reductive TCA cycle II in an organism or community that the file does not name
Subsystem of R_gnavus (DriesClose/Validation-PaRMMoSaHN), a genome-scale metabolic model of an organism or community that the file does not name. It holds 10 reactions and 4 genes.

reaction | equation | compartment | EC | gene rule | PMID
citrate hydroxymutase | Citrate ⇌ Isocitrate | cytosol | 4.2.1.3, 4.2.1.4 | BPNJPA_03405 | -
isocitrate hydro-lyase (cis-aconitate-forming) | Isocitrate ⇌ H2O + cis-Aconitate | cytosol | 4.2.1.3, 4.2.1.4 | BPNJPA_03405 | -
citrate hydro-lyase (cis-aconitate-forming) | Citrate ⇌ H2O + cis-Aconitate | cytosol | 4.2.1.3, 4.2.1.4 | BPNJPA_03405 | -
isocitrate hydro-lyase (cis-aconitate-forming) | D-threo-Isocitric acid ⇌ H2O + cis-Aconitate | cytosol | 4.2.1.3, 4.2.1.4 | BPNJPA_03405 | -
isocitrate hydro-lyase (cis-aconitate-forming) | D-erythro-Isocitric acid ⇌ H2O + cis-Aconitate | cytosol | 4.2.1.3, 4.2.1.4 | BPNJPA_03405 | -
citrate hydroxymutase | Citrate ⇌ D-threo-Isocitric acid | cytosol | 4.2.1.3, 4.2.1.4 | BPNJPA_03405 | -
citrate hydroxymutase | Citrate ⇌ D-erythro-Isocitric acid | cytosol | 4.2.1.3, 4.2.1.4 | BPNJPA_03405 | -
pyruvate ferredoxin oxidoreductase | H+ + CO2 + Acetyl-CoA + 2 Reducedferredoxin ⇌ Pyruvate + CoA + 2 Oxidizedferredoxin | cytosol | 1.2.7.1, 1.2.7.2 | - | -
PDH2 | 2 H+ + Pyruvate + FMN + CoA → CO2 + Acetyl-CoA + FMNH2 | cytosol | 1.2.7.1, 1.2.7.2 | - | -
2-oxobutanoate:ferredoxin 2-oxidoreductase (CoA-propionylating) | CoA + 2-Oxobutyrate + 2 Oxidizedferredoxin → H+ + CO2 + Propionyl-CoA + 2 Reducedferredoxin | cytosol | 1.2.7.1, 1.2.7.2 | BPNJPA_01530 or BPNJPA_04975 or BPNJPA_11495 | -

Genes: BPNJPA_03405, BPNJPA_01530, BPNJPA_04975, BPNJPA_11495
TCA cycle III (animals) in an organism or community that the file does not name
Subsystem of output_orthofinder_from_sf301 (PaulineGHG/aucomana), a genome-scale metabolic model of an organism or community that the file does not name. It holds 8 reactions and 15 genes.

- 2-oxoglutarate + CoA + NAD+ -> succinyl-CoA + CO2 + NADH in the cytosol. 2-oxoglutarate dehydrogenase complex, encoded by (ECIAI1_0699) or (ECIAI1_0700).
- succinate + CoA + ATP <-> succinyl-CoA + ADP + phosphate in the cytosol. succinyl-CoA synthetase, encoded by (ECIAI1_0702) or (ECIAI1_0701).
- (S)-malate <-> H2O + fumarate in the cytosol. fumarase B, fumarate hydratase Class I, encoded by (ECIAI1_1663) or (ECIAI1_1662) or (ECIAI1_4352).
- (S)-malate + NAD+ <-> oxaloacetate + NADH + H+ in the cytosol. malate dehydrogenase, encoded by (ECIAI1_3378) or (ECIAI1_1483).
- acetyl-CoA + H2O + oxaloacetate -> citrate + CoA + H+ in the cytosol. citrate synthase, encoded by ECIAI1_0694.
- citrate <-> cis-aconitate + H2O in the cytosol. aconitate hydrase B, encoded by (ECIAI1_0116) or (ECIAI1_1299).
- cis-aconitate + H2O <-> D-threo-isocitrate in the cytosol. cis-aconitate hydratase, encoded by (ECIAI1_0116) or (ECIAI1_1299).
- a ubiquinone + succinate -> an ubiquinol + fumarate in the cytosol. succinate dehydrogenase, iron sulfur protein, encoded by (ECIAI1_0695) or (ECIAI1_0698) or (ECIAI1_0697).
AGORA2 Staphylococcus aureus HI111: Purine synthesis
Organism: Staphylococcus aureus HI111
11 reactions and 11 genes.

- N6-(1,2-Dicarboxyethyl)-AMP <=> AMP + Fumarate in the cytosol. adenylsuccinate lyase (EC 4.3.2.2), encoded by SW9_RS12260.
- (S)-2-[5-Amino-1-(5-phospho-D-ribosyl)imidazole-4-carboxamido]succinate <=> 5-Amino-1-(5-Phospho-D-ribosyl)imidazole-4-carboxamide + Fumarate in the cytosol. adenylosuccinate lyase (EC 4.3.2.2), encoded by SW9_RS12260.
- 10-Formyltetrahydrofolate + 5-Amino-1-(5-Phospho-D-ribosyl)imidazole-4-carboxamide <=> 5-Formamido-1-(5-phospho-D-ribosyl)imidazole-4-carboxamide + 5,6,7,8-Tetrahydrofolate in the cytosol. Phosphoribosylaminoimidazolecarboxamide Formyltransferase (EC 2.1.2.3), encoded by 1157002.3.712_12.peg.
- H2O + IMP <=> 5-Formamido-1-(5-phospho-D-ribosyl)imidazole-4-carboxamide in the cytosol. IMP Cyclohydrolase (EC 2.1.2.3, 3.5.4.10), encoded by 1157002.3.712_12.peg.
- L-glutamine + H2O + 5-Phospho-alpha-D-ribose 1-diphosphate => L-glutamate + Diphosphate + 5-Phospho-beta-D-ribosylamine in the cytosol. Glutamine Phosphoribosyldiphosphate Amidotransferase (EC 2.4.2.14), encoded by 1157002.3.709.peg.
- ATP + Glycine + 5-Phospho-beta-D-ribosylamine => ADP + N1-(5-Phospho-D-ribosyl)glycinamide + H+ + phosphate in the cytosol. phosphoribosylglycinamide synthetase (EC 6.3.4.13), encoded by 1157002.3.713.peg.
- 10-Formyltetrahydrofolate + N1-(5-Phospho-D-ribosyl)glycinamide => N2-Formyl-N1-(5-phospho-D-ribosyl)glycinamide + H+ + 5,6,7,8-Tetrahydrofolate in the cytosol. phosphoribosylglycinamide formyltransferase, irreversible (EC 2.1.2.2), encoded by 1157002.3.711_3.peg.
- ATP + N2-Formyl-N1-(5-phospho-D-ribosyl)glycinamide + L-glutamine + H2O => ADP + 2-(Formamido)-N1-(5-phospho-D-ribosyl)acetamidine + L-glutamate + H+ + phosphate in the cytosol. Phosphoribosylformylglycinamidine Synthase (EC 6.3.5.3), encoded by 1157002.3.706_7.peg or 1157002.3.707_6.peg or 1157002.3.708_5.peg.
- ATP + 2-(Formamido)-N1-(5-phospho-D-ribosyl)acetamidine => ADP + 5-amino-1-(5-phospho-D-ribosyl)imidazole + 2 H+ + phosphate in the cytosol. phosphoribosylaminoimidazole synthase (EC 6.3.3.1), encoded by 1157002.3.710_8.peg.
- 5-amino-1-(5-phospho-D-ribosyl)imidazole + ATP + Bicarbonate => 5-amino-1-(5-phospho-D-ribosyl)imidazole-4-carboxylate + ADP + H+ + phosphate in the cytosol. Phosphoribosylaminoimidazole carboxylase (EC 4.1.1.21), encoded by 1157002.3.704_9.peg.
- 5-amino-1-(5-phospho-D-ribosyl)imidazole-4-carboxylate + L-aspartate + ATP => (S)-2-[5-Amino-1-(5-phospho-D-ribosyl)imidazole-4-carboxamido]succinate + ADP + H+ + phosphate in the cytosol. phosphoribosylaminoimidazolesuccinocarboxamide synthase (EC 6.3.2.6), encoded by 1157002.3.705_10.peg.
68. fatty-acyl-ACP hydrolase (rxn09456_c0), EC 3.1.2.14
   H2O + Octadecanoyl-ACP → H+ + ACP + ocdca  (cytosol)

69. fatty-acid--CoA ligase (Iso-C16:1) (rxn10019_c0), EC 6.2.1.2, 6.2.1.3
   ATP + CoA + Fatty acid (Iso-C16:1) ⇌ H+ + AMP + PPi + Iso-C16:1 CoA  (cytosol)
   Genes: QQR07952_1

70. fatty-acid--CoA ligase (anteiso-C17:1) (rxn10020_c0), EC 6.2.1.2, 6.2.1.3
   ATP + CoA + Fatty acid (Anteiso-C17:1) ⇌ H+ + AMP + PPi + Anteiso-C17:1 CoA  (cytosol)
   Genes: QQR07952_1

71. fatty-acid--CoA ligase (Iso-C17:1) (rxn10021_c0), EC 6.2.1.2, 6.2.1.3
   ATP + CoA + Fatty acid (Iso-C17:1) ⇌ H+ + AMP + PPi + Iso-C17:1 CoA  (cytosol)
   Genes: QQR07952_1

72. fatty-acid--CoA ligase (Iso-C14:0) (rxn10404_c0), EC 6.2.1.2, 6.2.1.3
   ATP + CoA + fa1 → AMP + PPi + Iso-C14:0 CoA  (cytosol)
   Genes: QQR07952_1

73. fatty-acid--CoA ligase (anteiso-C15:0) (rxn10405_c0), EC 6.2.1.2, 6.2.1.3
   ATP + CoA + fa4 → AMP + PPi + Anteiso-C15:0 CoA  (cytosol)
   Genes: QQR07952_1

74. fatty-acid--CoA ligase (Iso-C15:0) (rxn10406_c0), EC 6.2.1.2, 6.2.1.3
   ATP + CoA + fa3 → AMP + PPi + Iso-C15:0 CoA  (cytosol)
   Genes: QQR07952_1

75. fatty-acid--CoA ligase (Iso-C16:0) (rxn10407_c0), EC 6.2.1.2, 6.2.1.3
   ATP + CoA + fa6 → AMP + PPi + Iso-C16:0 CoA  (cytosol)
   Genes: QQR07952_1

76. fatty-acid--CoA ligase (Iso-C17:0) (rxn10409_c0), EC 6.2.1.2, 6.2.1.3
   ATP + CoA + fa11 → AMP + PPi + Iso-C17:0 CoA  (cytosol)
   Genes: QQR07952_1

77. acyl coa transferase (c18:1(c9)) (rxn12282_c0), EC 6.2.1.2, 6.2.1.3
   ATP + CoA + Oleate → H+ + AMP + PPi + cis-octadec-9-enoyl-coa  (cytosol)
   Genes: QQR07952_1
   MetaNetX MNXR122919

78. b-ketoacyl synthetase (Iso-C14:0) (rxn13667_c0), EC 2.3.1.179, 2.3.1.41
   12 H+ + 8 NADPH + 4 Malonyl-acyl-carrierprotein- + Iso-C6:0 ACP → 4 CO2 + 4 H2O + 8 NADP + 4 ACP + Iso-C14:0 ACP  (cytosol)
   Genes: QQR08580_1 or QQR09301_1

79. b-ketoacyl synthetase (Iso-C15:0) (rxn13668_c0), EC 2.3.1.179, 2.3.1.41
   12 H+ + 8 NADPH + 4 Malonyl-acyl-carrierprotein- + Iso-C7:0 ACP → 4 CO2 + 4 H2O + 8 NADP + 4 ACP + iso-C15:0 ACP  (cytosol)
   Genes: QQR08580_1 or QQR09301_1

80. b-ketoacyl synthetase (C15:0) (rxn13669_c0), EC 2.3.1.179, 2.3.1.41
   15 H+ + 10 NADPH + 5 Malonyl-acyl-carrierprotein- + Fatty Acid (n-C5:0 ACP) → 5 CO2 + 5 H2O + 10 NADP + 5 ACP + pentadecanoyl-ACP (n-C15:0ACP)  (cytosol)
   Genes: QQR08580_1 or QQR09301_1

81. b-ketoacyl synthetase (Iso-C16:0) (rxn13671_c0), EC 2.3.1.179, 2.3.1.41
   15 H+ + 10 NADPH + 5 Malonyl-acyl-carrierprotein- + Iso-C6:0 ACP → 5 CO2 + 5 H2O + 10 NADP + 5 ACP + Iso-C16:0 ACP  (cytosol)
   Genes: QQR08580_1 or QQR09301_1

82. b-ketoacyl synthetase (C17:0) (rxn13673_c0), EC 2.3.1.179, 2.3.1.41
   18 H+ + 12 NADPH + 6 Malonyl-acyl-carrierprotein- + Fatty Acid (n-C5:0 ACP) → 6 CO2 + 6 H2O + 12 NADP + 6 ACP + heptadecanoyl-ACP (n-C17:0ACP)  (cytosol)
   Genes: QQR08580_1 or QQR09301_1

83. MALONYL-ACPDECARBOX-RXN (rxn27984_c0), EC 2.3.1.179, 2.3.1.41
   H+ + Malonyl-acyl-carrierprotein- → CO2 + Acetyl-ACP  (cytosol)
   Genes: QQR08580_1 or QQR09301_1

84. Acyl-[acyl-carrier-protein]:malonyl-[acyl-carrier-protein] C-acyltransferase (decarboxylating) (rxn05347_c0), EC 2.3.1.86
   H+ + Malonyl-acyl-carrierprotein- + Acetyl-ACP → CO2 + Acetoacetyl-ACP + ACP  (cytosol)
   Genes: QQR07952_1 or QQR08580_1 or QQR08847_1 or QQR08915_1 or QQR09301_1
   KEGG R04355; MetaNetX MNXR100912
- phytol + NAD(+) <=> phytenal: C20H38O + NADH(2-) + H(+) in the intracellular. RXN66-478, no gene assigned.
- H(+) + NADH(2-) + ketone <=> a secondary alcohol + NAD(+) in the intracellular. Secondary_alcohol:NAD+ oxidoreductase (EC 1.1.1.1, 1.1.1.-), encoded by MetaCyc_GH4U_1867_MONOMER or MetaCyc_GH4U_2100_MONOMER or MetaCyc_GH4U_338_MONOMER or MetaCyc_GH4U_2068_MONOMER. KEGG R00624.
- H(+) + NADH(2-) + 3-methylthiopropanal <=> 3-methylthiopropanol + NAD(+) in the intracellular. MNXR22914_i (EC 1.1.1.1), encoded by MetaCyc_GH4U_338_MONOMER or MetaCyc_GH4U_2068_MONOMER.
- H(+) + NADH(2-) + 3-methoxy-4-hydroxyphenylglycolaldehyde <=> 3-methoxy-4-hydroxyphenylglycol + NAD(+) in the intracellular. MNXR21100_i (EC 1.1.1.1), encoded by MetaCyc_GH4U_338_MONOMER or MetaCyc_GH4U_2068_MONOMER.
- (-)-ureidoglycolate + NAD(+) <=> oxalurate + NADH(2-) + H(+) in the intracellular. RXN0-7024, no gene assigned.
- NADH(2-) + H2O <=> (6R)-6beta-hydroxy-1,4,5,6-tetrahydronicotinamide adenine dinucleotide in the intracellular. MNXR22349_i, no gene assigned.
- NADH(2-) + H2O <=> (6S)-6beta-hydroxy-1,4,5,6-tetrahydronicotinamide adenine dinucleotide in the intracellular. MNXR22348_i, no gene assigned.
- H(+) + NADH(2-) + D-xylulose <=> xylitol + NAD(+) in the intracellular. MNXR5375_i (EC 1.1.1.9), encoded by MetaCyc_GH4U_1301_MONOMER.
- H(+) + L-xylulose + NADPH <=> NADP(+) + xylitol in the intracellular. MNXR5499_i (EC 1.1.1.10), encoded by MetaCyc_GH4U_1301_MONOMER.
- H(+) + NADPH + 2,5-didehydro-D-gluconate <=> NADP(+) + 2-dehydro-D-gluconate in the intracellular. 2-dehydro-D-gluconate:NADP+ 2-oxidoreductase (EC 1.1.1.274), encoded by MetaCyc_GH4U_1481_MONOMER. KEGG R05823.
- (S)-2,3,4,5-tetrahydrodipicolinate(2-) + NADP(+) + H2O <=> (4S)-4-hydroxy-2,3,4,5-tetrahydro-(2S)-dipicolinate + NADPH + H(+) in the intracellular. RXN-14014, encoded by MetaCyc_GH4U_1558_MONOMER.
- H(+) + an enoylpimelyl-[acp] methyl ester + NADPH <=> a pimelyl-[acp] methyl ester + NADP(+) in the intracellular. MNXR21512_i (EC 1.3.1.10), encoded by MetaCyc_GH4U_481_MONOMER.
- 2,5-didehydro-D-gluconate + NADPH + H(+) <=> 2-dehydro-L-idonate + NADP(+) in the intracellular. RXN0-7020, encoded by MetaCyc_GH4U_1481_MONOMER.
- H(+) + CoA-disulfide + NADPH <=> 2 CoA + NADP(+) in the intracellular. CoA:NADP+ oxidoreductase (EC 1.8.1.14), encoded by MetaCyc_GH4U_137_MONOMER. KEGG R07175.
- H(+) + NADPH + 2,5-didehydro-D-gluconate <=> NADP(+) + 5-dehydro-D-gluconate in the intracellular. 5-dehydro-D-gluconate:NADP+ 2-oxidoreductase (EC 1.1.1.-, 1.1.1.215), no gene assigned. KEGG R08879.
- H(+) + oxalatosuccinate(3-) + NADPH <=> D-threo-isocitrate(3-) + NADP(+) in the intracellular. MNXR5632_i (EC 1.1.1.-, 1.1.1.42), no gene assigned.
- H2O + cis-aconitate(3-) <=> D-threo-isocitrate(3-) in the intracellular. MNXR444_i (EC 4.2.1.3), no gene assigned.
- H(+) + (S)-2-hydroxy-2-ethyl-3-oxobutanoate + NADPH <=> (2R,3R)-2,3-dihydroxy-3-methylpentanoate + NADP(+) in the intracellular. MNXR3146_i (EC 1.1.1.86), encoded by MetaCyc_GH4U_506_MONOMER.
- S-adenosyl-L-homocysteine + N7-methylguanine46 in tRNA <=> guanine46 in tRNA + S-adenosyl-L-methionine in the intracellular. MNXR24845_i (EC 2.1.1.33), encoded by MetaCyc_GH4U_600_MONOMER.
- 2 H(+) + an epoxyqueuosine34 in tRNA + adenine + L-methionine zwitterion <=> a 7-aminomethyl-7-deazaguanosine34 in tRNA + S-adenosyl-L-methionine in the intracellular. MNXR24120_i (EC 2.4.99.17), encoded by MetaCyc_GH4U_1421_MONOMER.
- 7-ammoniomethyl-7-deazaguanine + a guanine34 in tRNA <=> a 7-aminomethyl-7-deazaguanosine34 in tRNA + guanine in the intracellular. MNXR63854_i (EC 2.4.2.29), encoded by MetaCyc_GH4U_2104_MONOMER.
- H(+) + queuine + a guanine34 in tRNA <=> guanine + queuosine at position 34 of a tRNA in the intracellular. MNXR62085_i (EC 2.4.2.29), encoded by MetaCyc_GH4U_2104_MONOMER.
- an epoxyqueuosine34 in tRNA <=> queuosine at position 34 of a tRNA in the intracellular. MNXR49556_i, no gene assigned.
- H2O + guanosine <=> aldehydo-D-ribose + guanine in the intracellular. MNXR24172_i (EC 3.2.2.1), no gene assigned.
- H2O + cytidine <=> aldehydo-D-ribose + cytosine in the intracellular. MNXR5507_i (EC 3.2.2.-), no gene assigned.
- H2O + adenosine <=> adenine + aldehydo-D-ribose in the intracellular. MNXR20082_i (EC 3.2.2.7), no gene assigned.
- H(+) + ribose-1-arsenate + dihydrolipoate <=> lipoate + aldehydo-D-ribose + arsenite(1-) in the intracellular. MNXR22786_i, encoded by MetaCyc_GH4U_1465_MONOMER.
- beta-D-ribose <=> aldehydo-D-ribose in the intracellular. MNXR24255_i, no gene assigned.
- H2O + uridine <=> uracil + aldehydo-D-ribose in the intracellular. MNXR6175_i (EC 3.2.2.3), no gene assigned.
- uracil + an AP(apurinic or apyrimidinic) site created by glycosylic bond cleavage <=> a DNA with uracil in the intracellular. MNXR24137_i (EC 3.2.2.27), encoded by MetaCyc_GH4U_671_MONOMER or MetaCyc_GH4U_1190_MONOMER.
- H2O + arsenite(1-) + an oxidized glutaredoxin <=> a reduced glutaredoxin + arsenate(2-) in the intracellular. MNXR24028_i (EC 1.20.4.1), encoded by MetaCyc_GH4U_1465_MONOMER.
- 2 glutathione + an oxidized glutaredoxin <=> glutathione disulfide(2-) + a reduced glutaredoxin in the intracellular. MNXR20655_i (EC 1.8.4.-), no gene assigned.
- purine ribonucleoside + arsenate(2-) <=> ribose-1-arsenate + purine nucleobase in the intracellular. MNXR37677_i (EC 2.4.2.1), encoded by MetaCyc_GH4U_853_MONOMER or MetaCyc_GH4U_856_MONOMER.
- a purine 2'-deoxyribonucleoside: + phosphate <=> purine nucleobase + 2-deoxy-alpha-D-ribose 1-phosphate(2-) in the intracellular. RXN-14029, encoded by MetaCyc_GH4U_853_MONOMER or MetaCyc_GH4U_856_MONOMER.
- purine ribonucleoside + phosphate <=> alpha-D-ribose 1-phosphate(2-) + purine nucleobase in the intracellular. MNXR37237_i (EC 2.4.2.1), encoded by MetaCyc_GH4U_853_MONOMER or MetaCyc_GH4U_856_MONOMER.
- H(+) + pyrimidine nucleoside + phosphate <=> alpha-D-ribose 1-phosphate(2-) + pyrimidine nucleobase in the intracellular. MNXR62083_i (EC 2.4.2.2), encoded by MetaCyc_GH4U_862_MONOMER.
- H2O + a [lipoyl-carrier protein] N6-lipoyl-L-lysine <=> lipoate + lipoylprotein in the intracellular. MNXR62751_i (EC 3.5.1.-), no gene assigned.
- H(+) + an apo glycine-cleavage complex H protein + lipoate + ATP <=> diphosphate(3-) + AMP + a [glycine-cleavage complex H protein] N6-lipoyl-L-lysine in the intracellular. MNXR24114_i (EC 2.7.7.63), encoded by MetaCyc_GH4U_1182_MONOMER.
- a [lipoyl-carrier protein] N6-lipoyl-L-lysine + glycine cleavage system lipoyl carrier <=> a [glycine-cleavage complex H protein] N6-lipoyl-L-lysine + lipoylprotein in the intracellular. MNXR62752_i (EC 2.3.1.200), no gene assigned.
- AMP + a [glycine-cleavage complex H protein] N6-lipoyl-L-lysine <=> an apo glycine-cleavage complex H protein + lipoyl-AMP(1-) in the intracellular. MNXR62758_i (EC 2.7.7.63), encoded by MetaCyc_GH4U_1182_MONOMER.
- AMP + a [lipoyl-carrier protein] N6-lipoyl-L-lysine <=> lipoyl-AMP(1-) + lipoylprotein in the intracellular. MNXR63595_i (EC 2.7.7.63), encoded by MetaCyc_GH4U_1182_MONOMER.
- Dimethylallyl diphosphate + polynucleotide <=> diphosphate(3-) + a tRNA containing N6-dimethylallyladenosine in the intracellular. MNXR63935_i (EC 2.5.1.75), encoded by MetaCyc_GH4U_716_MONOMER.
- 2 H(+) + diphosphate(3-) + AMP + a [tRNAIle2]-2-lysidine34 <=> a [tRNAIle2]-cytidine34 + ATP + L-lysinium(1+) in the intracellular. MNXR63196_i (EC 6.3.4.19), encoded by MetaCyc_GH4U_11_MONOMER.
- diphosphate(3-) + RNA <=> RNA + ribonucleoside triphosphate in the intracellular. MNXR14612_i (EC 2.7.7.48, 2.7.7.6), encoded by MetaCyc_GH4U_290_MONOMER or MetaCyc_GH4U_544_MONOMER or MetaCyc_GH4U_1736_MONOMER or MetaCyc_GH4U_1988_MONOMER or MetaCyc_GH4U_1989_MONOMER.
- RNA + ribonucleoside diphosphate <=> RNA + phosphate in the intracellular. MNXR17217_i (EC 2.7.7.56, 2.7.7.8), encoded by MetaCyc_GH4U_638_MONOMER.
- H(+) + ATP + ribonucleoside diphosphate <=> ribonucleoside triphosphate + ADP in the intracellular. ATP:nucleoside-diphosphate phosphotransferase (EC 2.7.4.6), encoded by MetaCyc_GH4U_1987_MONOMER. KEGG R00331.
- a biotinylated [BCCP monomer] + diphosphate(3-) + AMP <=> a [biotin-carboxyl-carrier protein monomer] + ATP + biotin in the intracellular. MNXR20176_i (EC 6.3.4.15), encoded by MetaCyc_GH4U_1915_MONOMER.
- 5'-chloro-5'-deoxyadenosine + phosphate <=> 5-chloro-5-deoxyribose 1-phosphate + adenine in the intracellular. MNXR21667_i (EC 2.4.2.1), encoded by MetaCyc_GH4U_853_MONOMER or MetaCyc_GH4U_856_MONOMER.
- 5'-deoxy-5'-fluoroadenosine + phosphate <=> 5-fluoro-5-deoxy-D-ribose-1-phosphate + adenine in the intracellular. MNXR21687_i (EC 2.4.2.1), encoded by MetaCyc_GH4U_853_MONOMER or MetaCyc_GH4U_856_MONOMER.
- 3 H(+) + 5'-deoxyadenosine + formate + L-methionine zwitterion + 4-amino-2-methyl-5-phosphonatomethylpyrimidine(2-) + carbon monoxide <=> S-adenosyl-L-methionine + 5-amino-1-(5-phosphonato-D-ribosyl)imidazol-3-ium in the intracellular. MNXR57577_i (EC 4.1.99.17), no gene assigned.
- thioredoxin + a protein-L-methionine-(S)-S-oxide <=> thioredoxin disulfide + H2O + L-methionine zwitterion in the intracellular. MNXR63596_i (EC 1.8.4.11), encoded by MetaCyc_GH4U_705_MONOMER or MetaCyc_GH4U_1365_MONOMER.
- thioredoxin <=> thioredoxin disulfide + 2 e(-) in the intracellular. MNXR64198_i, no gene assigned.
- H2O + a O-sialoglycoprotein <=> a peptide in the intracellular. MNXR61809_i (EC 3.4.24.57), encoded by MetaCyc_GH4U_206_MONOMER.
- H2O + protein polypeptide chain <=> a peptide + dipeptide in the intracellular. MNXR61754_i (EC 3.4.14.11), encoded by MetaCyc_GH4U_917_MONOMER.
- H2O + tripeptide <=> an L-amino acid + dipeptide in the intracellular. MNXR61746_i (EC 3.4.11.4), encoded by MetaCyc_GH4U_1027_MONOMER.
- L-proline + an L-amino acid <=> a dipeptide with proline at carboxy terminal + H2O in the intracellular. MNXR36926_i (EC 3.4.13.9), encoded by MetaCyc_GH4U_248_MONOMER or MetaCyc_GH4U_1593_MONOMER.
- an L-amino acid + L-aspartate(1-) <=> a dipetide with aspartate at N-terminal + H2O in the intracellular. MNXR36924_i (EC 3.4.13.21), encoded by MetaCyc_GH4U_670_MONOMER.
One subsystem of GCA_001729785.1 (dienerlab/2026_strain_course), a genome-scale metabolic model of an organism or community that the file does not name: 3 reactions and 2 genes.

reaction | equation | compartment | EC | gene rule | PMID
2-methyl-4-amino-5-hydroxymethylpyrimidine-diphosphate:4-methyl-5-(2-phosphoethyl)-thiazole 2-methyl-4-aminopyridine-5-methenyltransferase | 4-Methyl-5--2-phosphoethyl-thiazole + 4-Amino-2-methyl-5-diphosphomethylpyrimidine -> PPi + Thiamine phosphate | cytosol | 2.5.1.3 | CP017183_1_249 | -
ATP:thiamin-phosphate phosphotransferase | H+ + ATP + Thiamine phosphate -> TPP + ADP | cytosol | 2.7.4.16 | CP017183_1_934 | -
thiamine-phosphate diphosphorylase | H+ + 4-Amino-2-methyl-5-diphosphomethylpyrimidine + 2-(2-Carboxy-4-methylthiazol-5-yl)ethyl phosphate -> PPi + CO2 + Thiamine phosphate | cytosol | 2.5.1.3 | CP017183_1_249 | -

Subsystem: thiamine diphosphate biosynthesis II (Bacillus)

• **Requirement**
Starting with the first line of the records, repeat every line up to and including the one containing "TCA cycle III", and nothing else.

• **Response**
reductive TCA cycle II in an organism or community that the file does not name
Subsystem of R_gnavus (DriesClose/Validation-PaRMMoSaHN), a genome-scale metabolic model of an organism or community that the file does not name. It holds 10 reactions and 4 genes.

reaction | equation | compartment | EC | gene rule | PMID
citrate hydroxymutase | Citrate ⇌ Isocitrate | cytosol | 4.2.1.3, 4.2.1.4 | BPNJPA_03405 | -
isocitrate hydro-lyase (cis-aconitate-forming) | Isocitrate ⇌ H2O + cis-Aconitate | cytosol | 4.2.1.3, 4.2.1.4 | BPNJPA_03405 | -
citrate hydro-lyase (cis-aconitate-forming) | Citrate ⇌ H2O + cis-Aconitate | cytosol | 4.2.1.3, 4.2.1.4 | BPNJPA_03405 | -
isocitrate hydro-lyase (cis-aconitate-forming) | D-threo-Isocitric acid ⇌ H2O + cis-Aconitate | cytosol | 4.2.1.3, 4.2.1.4 | BPNJPA_03405 | -
isocitrate hydro-lyase (cis-aconitate-forming) | D-erythro-Isocitric acid ⇌ H2O + cis-Aconitate | cytosol | 4.2.1.3, 4.2.1.4 | BPNJPA_03405 | -
citrate hydroxymutase | Citrate ⇌ D-threo-Isocitric acid | cytosol | 4.2.1.3, 4.2.1.4 | BPNJPA_03405 | -
citrate hydroxymutase | Citrate ⇌ D-erythro-Isocitric acid | cytosol | 4.2.1.3, 4.2.1.4 | BPNJPA_03405 | -
pyruvate ferredoxin oxidoreductase | H+ + CO2 + Acetyl-CoA + 2 Reducedferredoxin ⇌ Pyruvate + CoA + 2 Oxidizedferredoxin | cytosol | 1.2.7.1, 1.2.7.2 | - | -
PDH2 | 2 H+ + Pyruvate + FMN + CoA → CO2 + Acetyl-CoA + FMNH2 | cytosol | 1.2.7.1, 1.2.7.2 | - | -
2-oxobutanoate:ferredoxin 2-oxidoreductase (CoA-propionylating) | CoA + 2-Oxobutyrate + 2 Oxidizedferredoxin → H+ + CO2 + Propionyl-CoA + 2 Reducedferredoxin | cytosol | 1.2.7.1, 1.2.7.2 | BPNJPA_01530 or BPNJPA_04975 or BPNJPA_11495 | -

Genes: BPNJPA_03405, BPNJPA_01530, BPNJPA_04975, BPNJPA_11495
TCA cycle III (animals) in an organism or community that the file does not name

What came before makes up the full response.